Es gibt genug Alternativen zu unserer derzeitigen Ausprägung des "Friss-oder-stirb"-Kapitalismus, ohne dass man direkt die gescheiterten Systeme des Realsozialismus heranziehen müsste. Eine gerechtere Verteilung von Gütern oder eine Entkopplung von Lebensunterhalt und Arbeit wären jederzeit problemlos möglich. Solange Millionäre und beruflich erfolgreiche Menschen jedoch denken, dass sie ihren Erfolg irgendwie "verdient" hätten, wird sich an der sozialen Ungleichheit und Ungerechtigkeit nichts ändern.

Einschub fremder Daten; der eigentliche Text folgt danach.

PD182816
Homo sapiens, Probes & Drugs

Targets (4):
- CYP11B1 (cytochrome P450 family 11 subfamily B member 1): biochemical pActivity 6.2
- CYP3A4 (cytochrome P450 family 3 subfamily A member 4): biochemical pActivity 5.94
- CYP11B2 (cytochrome P450 family 11 subfamily B member 2): biochemical pActivity 5.95
- CYP17A1 (cytochrome P450 family 17 subfamily A member 1): biochemical pActivity 6.36
Genes expressed here: enriched, WBPaper00066550 (60):
- Y54G2A.11 (TPR_REGION domain-containing protein)
- K03A11.5 (uncharacterized protein)
- daf-5 (Ski protein homolog)
- rrn-2.1 (5.8S ribosomal RNA)
- pzls-1 (PEHE domain-containing protein;TPX2 domain-containing protein)
- mig-39 (HAT C-terminal dimerization domain-containing protein;Zinc finger BED domain-containing protein 39)
- crt-1 (Calreticulin)
- par-1 (Serine/threonine-protein kinase par-1)
- atic-1 (Bifunctional purine biosynthesis protein ATIC;Phosphoribosylaminoimidazolecarboxamide formyltransferase)
- M03F8.6 (Neur_chan_LBD domain-containing protein)
- pcca-1 (Propionyl-CoA carboxylase alpha chain, mitochondrial)
- C04E6.7 (HAD family phosphatase)
- octr-1 (G-protein coupled receptors family 1 profile domain-containing protein)
- tes-1 (uncharacterized protein)
- acs-2 (Medium-chain acyl-CoA ligase ACSF2, mitochondrial)
- abts-1 (Anion exchange protein)
- C09G1.4 (uncharacterized protein)
- F54E4.3 (DUF19 domain-containing protein)
- vab-9 (Transmembrane protein 47)
- gnrr-4 (G-protein coupled receptors family 1 profile domain-containing protein)
- ZC443.4 (DUF659 domain-containing protein)
- rmh-1 (RecQ-mediated genome instability protein 1 homolog)
- rfc-1 (Replication factor C subunit 1)
- W06F12.2 (Zinc finger protein)
- pugs-6 (BPTI/Kunitz inhibitor domain-containing protein)
- E01G6.2 (uncharacterized protein)
- T05E11.7 (pseudo)
- nssp-19 (Neuropeptide-Like Protein)
- cls-3 (Protein CLASP-3)
- pha-1 (F-box domain-containing protein;FTH domain-containing protein)
- nep-2 (Neprilysin-2)
- mom-5 (Protein mom-5)
- npr-3 (Neuropeptide receptor 3)
- K03H6.5 (G-protein coupled receptors family 1 profile domain-containing protein)
- acly-1 (putative ATP-citrate synthase)
- rrc-1 (GTPase-activating protein rrc-1)
- mdh-1 (Malate dehydrogenase, cytoplasmic)
- F11D5.1 (PH domain-containing protein;uncharacterized protein)
- pat-9 (C2H2-type domain-containing protein;Zinc finger protein pat-9)
- lagr-1 (putative ceramide synthase lagr-1)
- C01C4.3 (Protein kinase domain-containing protein;Putative serine/threonine-protein kinase C01C4.3)
- mstr-1 (AN1-type domain-containing protein)
- gpd-3 (Glyceraldehyde-3-phosphate dehydrogenase 3)
- istr-1 (IST1 homolog)
- apl-1 (Amyloid-beta-like protein)
- ncam-1 (NCAM (neural cell adhesion molecule) homolog)
- odr-2 (Homolog of Odr-2 (Two);Protein quiver;Protein sleepless)
- hrg-13 (Heme Responsive Gene)
- bus-6 (Phosphatidylinositol-4,5-bisphosphate 4-phosphatase)
- C47E8.3 (G-protein coupled receptors family 1 profile domain-containing protein)
- hot-6 (Protein quiver)
- nte-1 (Patatin-like phospholipase domain-containing protein ZK370.4)
- F37A8.5 (Protein yippee-like F37A8.5)
- C15H9.9 (Protein sleepless)
- acy-2 (adenylate cyclase)
- M02B1.3 (TLC domain-containing protein)
- R12C12.10 (uncharacterized protein)
- tsp-9 (Tetraspanin)
- F52E1.5 (Chondroitin proteoglycan 3)
- vnut-1 (Major facilitator superfamily (MFS) profile domain-containing protein)

Structure: DA2
Ventral cord motor neurons, innervate dorsal muscles
Identifier: WBbt:0004869
Parent terms: is a DA neuron; is a ventral cord neuron
histidine ammonia-lyase activity
Macaca mulatta, Gene Ontology annotations

Catalysis of the reaction: L-histidine = trans-urocanate + NH4+.

Identifier: GO:0004397
Parent terms: is a ammonia-lyase activity
Aspect: molecular function
Evidence codes: IBA biological aspect of ancestor; IEA electronic annotation

Genes annotated directly (1):
- HAL (histidine ammonia-lyase): enables, IBA; IEA
Organism: Drosophila melanogaster
Source: FlyEnrichr library GO Biological Process GeneRIF
Set type: genes linked to the term through PubMed papers that mention both

Genes (16):
Sos Esyt2 pav 192347 Rac1 tutl bdl vn Dscam1 mid drk dos Hr51 Khc sli Ptp69D

Gene set: axon extension (GO:0048675)
# MHC class II biosynthetic process

Organism: Homo sapiens
Source: miEAA, miRPathDB GO Biological process mature

microRNAs (1):
hsa-miR-503-3p
Organism: Homo sapiens
Source: Harmonizome dataset GeneRIF Biological Term Annotations
Set type: biological term
Association: gene-biological term associations from literature-supported statements describing functions of genes
Measurement: association by literature curation

Genes (254):
ADA, PRKAA2, TRPC1, ALDH2, SERPINE1, CYBA, ATP5PF, MAPK14, BCL2, PRKCZ, CAMP, NCF4, APP, NOX4, EDNRB, KLF11, MMP12, AGTR1, EDN1, RNLS, NOS2, MAPK8, TRPM2, CYP2S1, P2RX7,
CASP1, MT-CO3, DUOX2, COA1, DUOXA2, SURF1, PDE2A, DAO, PRG2, SRR, CYP2D6, FCGR2A, HGF, MPO, HMOX1, IL1B, MIR4276, ATOX1, RAC3, NOX3, SP1, SIRT1, MT-CO2, IRAK4, AGER,
LEP, STAT1, COX20, CYBB, TRPA1, BSN, TRPC6, CDCA7L, NTRK2, CHCHD4, SNCA, HMGB1, PRODH, PLCG2, AOC1, KYAT1, RAC1, YWHAG, FLG, RUNX2, TNF, BMP2, TLR4, PPARA, VEGFA,
AIFM3, MAPK1, COA8, SPP1, BGN, IL6, ICAM1, COX17, CLCN3, SOD2, TPO, LOXL2, PDIA2, TEK, NOS3, PHB1, NOX5, LPA, SOD1, ITGA2B, LOX, PNPO, XDH, COX5A, DUOX1,
AOX1, PTGS2, PRKCA, COA3, S100A8, CAV1, PLAU, CALCA, SLC6A4, TGFB1, CTTN, COX4I2, ORAI1, PRKN, PPOX, EGR1, DSG2, HTR2A, TPH1, F2RL1, CSF2, ITGB2, HSP90AB1, CHCHD2, ITGB1,
SLC2A1, MSR1, ADRA2A, HEPH, ATP7B, CASP9, NCF1, NOX1, RAC2, TIGAR, BMP4, APOE, SUMO1, NFKB1, KL, QSOX1, PRKCD, CDH2, ELAVL1, NAT2, RFK, MMP2, NT5E, HSPA4, COX10,
RGN, PREX1, IL22, SP3, SIRPA, PON1, JAK2, HSP90AA1, PGF, DAOA, DNASE2B, PLAGL2, CYP11B2, NCF1C, ACOX1, MAPK3, BDNF, MAOB, MT-CO1, SP7, ADIPOQ, ALB, AGT, NSFL1C, INS,
LOXL1, MAOA, PAOX, SMOX, HIF1A, PLA2G4A, CCN2, THBS1, GJA1, CTNNB1, PRKD1, LGALS1, SCO2, JUN, PRKCB, CCL2, TRPC3, MSMO1, COX7A2L, PRDX6, AKT1, DDOST, COX6A1, PIK3C3, CASP8,
MOCOS, SRC, ANGPT1, PTK2, PLA2G2A, MIR21, COMT, AOC3, SHC1, KRT18, HRAS, CXCL8, MYC, TACO1, PAX8, BCAR1, KDM1A, OLR1, MET, SMAD7, WASF1, CYP2A6, RELA, COX7B, MIR142,
ITGA2, PDGFB, CTSS, SCO1, MT-CYB, HAO1, OPRM1, TP53, CPOX, LOXL4, NCF2, MUC5AC, TWIST1, ITGB3, MIR23B, PLA2G3, COX15, IL2, COX6C, RCOR1, ALOX5AP, CASP3, CCS, CYP1A2, NMRAL1,
COX4I1, F2, SUOX, S100A9

Set: oxidase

Die von dir konstruierte Unterscheidung von Alten / Kranken und Faulen existiert in der Realität überhaupt nicht. Die Übergänge von Faulheit zu Krankheit sind fließend, was sich unter anderem an Phänomenen wie Depression, Prokrastination, psychischen Auffälligkeiten oder Arbeitsstörungen zeigt. Willst du etwa entscheiden, wer "nur" faul ist und wer nicht anders kann? Ich habe es oben bereits geschrieben: Naturwissenschaftler und Philosophen sind sich seit vielen Jahren darüber einig, dass es so etwas wie eine freie Entscheidung - einen "freien Willen" - überhaupt nicht geben kann. Niemand hat in dem Maße, wie du es dir vorstellst, die Freiheit, Leistung zu erbringen oder diese zu verweigern. Das sind unlogische und irrationale Konstrukte deiner kapitalistischen Propaganda. Trotzdem nimmst du es dir heraus, Menschen zu kritisieren und zu verachten, die eh schon ganz unten sind, indem du davon ausgehst, sie hätten ihre Situation selbst verschuldet. Wenn es in Deutschland Menschen gibt, die pro Stunde 8000€ verdienen, dann befürworte ich es, dass sich so viele Menschen wie möglich dieser "Leistungsgesellschaft" verweigern.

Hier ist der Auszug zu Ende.